THE TASK. Print all records exactly, leaving nothing out.

LISTED ENTRIES: Begin

# Mitomycin

Organism: Homo sapiens
Source: Enrichr library LINCS L1000 Chem Pert Consensus Sigs
Set type: genes differentially expressed after treatment with a drug or compound
Resource: https://maayanlab.cloud/sigcom-lincs/#/Download

Up-regulated or higher (242):
THAP10, NUP85, PMAIP1, SERPINB5, ADRB2, CTSV, NSUN5, CALHM2, EGR2, TMEM243, NIT2, ADO, PHLDA3, ZNF32, RPS5, HLA-F, FXYD3, GAA, TUFT1, PRNP, HDHD3, ANXA4, SEMA3C, RABGGTB, HOPX,
SLC16A1, FAS, SPAG4, LYZ, PTGER4, SERPINF1, SIRT7, ADAMTS1, ANKRD49, CDS1, CHGB, RPL36, DUSP14, PRPF4, GOLGA8H, DMTF1, FHL1, MSRB2, GPX3, CYBA, TOB1, PDGFA, IKZF1, LYN, SEMA3B,
DES, CTSH, SULT1C2, GEM, DAXX, DKK1, FEN1, TRIP6, NOP56, MRM2, EPHA3, TAP1, SAT1, FABP4, GJA1, ACTA2, ALDH1A3, ADAM28, P4HTM, ADAT1, MZT2A, MPZL2, KRT16, GSDME, SH3YL1,
TRIM22, FAM111A, KLF10, LY96, PDLIM5, SH3GL3, KLK11, ISCU, IGFBP6, RNASET2, EDRF1, TP63, GSAP, PLK3, ZMAT3, YME1L1, ESR1, STEAP1, FOSB, ITGB4, NAGK, TFRC, HLA-DMA, PRDX2, CITED2,
ATF3, RELN, PDLIM3, SERPINE1, PLK2, CD46, ABCA8, IER5, PARP2, TIMP1, SCYL3, OFD1, MXRA7, CSTA, ZNF226, ST6GALNAC5, MUC5AC, TIGAR, FDXR, TRIM45, MED17, TNFRSF10B, TSPAN1, ATP8B1, TRAPPC4,
GMPR2, RPL10, CYP1B1, RND3, SLC6A14, RAD51C, RAB40B, NAT9, ENGASE, BTG2, NXT1, ZDHHC4, FIS1, TPD52L1, LGALS1, GGA3, CNN1, TFF1, MSLN, ADA, BLNK, DDB2, GALNT12, GPX1, SPATA20,
POLR2H, NKX3-1, ZNF593, INPP1, TM7SF2, ANKRA2, ALDOC, PCNA, SMG8, AVPI1, PPM1D, TPM2, HSPB8, DEPTOR, TMC5, NOL8, IFT25, MRPS16, NMB, FANCL, CCNE2, SST, LDB3, SPARC, FILIP1L,
DUSP11, RSRP1, NEU1, SESN1, ZNF337, GOLGA8A, IFNGR1, SLC16A4, DSP, HLA-B, NMRK1, PPP1R3C, AREG, FN3KRP, GTF2H5, TMEM14B, F3, MS4A6A, IFI27, LUM, ST6GALNAC2, DNAJC9, KLF4, ID1, SSPN,
AMIGO2, MSMB, FAM131A, REEP1, EXOSC4, PTRH2, CHAC1, FASTKD3, GPNMB, CHMP4A, RNASE6, GSTT1, DUSP4, GTPBP8, MIOS, SERPINB6, RGS4, EIF4A3, MYRF, SEMA6A, OAT, CDKN1A, LGALS3BP, FUCA1, MS4A4A,
ITPA, RGS2, RHOD, AEN, ARHGAP29, ATP6V1G1, CHKB, BHLHE41, IRF8, SGK1, SPINK2, ITGAE, TEX2, TJP2, SFN, GPER1, GADD45A

Down-regulated or lower (246):
PAX5 FGFR1 HSPG2 GNB1 KIF11 ELAVL1 ASAP1 PODXL KIF20A MAMLD1 COL5A1 FABP1 ENG HSPA1A PDE2A CREBBP ADAMTS3 SRD5A1 FABP7 HMBOX1 CENPE HSD11B2 RNF38 TRIM24 NQO1
RGCC CP WNK1 NCOA3 ABCC1 VWF NFKB1 CDCA3 RFTN1 PSRC1 USP34 PTBP3 USP11 ARF3 AKAP12 TOP2A NR2F2 CHST11 LAPTM5 ANP32E RPS4Y1 VPREB3 STAP1 CHST15 LPP
CADM1 IL6 MBD2 BIRC5 CHD7 CLC CDC20 ELMO1 COL18A1 SLC39A8 KIF18B AQP9 SERPINA5 CTDSP2 AZU1 PRAME PXDN LMNB1 HMMR HMOX1 COTL1 BPI MMP16 NRCAM WASL
HS2ST1 RHOBTB3 NDNF HPCAL1 BUB1 AURKA PUF60 PRPF8 MCTP2 LAMA4 PIK3CB PTGS2 ARG1 DENND1B GRB14 NAMPT RBMS1 JARID2 CIT EPHX1 INSR ETV1 AQP3 SSBP2 MAGEA6
HEY2 HMGB2 SEC14L1 FAR2 INHBB KHDRBS3 HUWE1 ATP1A1 DOCK4 PRG2 FASN MAL BCAT1 STK32B IGFBP4 SPTBN1 TSC22D1 NCAPD2 TBL1X EIF1AY B4GALT1 ITPKB NUCKS1 AUTS2 NPTX2
CDKN3 SORBS2 CEACAM6 AEBP1 CST1 GAB2 PTX3 CBX5 PTTG1 ACTN1 CDKN2C SCNN1A MKI67 RAPGEF2 GPHN ATP7A OSBPL10 THY1 PRC1 PTPRG LAMC1 HNRNPD VCAM1 GNA13 YWHAE
MYO10 ZEB1 TCF12 ZHX2 ZNF586 PFKFB3 EMP2 NRP1 MAGEA12 NNMT IL6ST SLC26A2 PLK1 SON ANGPT2 MTUS1 CCNF CENPF CEACAM1 CDKN2A PON3 YWHAZ UBE2C NEBL CA12
TRIB2 FNDC3B BAZ2A LTF SLC25A13 EIF5A TNS3 CHN1 MALL LEF1 USP25 PIMREG AMMECR1 CRK PROM1 CEACAM8 ANPEP TACC3 ERG TGFB1I1 TPX2 CKAP4 CAPZB LIMCH1 APBB2
MMP11 NCF4 WWC3 E2F2 RCAN1 STK10 NCALD PLCB1 NOS3 PPP2R5E CDK6 AZGP1 PLXNA2 UBR4 SOBP LARP1 JADE2 EGFR CCNB1 CDA CLEC11A DBN1 TFPI CEBPD GALNT10
TCF7L2 COL11A1 DOCK10 GFOD1 ROBO1 GLDC GRB10 NUSAP1 UBE2S KIF4A DLGAP5 MGAM CCND1 MMP9 ZMIZ1 IGF1R FOXM1 CD93 PEG10 TNKS PRR15L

LISTED ENTRIES: End

OUTPUT.
# Mitomycin

Organism: Homo sapiens
Source: Enrichr library LINCS L1000 Chem Pert Consensus Sigs
Set type: genes differentially expressed after treatment with a drug or compound
Resource: https://maayanlab.cloud/sigcom-lincs/#/Download

Up-regulated or higher (242):
THAP10, NUP85, PMAIP1, SERPINB5, ADRB2, CTSV, NSUN5, CALHM2, EGR2, TMEM243, NIT2, ADO, PHLDA3, ZNF32, RPS5, HLA-F, FXYD3, GAA, TUFT1, PRNP, HDHD3, ANXA4, SEMA3C, RABGGTB, HOPX,
SLC16A1, FAS, SPAG4, LYZ, PTGER4, SERPINF1, SIRT7, ADAMTS1, ANKRD49, CDS1, CHGB, RPL36, DUSP14, PRPF4, GOLGA8H, DMTF1, FHL1, MSRB2, GPX3, CYBA, TOB1, PDGFA, IKZF1, LYN, SEMA3B,
DES, CTSH, SULT1C2, GEM, DAXX, DKK1, FEN1, TRIP6, NOP56, MRM2, EPHA3, TAP1, SAT1, FABP4, GJA1, ACTA2, ALDH1A3, ADAM28, P4HTM, ADAT1, MZT2A, MPZL2, KRT16, GSDME, SH3YL1,
TRIM22, FAM111A, KLF10, LY96, PDLIM5, SH3GL3, KLK11, ISCU, IGFBP6, RNASET2, EDRF1, TP63, GSAP, PLK3, ZMAT3, YME1L1, ESR1, STEAP1, FOSB, ITGB4, NAGK, TFRC, HLA-DMA, PRDX2, CITED2,
ATF3, RELN, PDLIM3, SERPINE1, PLK2, CD46, ABCA8, IER5, PARP2, TIMP1, SCYL3, OFD1, MXRA7, CSTA, ZNF226, ST6GALNAC5, MUC5AC, TIGAR, FDXR, TRIM45, MED17, TNFRSF10B, TSPAN1, ATP8B1, TRAPPC4,
GMPR2, RPL10, CYP1B1, RND3, SLC6A14, RAD51C, RAB40B, NAT9, ENGASE, BTG2, NXT1, ZDHHC4, FIS1, TPD52L1, LGALS1, GGA3, CNN1, TFF1, MSLN, ADA, BLNK, DDB2, GALNT12, GPX1, SPATA20,
POLR2H, NKX3-1, ZNF593, INPP1, TM7SF2, ANKRA2, ALDOC, PCNA, SMG8, AVPI1, PPM1D, TPM2, HSPB8, DEPTOR, TMC5, NOL8, IFT25, MRPS16, NMB, FANCL, CCNE2, SST, LDB3, SPARC, FILIP1L,
DUSP11, RSRP1, NEU1, SESN1, ZNF337, GOLGA8A, IFNGR1, SLC16A4, DSP, HLA-B, NMRK1, PPP1R3C, AREG, FN3KRP, GTF2H5, TMEM14B, F3, MS4A6A, IFI27, LUM, ST6GALNAC2, DNAJC9, KLF4, ID1, SSPN,
AMIGO2, MSMB, FAM131A, REEP1, EXOSC4, PTRH2, CHAC1, FASTKD3, GPNMB, CHMP4A, RNASE6, GSTT1, DUSP4, GTPBP8, MIOS, SERPINB6, RGS4, EIF4A3, MYRF, SEMA6A, OAT, CDKN1A, LGALS3BP, FUCA1, MS4A4A,
ITPA, RGS2, RHOD, AEN, ARHGAP29, ATP6V1G1, CHKB, BHLHE41, IRF8, SGK1, SPINK2, ITGAE, TEX2, TJP2, SFN, GPER1, GADD45A

Down-regulated or lower (246):
PAX5 FGFR1 HSPG2 GNB1 KIF11 ELAVL1 ASAP1 PODXL KIF20A MAMLD1 COL5A1 FABP1 ENG HSPA1A PDE2A CREBBP ADAMTS3 SRD5A1 FABP7 HMBOX1 CENPE HSD11B2 RNF38 TRIM24 NQO1
RGCC CP WNK1 NCOA3 ABCC1 VWF NFKB1 CDCA3 RFTN1 PSRC1 USP34 PTBP3 USP11 ARF3 AKAP12 TOP2A NR2F2 CHST11 LAPTM5 ANP32E RPS4Y1 VPREB3 STAP1 CHST15 LPP
CADM1 IL6 MBD2 BIRC5 CHD7 CLC CDC20 ELMO1 COL18A1 SLC39A8 KIF18B AQP9 SERPINA5 CTDSP2 AZU1 PRAME PXDN LMNB1 HMMR HMOX1 COTL1 BPI MMP16 NRCAM WASL
HS2ST1 RHOBTB3 NDNF HPCAL1 BUB1 AURKA PUF60 PRPF8 MCTP2 LAMA4 PIK3CB PTGS2 ARG1 DENND1B GRB14 NAMPT RBMS1 JARID2 CIT EPHX1 INSR ETV1 AQP3 SSBP2 MAGEA6
HEY2 HMGB2 SEC14L1 FAR2 INHBB KHDRBS3 HUWE1 ATP1A1 DOCK4 PRG2 FASN MAL BCAT1 STK32B IGFBP4 SPTBN1 TSC22D1 NCAPD2 TBL1X EIF1AY B4GALT1 ITPKB NUCKS1 AUTS2 NPTX2
CDKN3 SORBS2 CEACAM6 AEBP1 CST1 GAB2 PTX3 CBX5 PTTG1 ACTN1 CDKN2C SCNN1A MKI67 RAPGEF2 GPHN ATP7A OSBPL10 THY1 PRC1 PTPRG LAMC1 HNRNPD VCAM1 GNA13 YWHAE
MYO10 ZEB1 TCF12 ZHX2 ZNF586 PFKFB3 EMP2 NRP1 MAGEA12 NNMT IL6ST SLC26A2 PLK1 SON ANGPT2 MTUS1 CCNF CENPF CEACAM1 CDKN2A PON3 YWHAZ UBE2C NEBL CA12
TRIB2 FNDC3B BAZ2A LTF SLC25A13 EIF5A TNS3 CHN1 MALL LEF1 USP25 PIMREG AMMECR1 CRK PROM1 CEACAM8 ANPEP TACC3 ERG TGFB1I1 TPX2 CKAP4 CAPZB LIMCH1 APBB2
MMP11 NCF4 WWC3 E2F2 RCAN1 STK10 NCALD PLCB1 NOS3 PPP2R5E CDK6 AZGP1 PLXNA2 UBR4 SOBP LARP1 JADE2 EGFR CCNB1 CDA CLEC11A DBN1 TFPI CEBPD GALNT10
TCF7L2 COL11A1 DOCK10 GFOD1 ROBO1 GLDC GRB10 NUSAP1 UBE2S KIF4A DLGAP5 MGAM CCND1 MMP9 ZMIZ1 IGF1R FOXM1 CD93 PEG10 TNKS PRR15L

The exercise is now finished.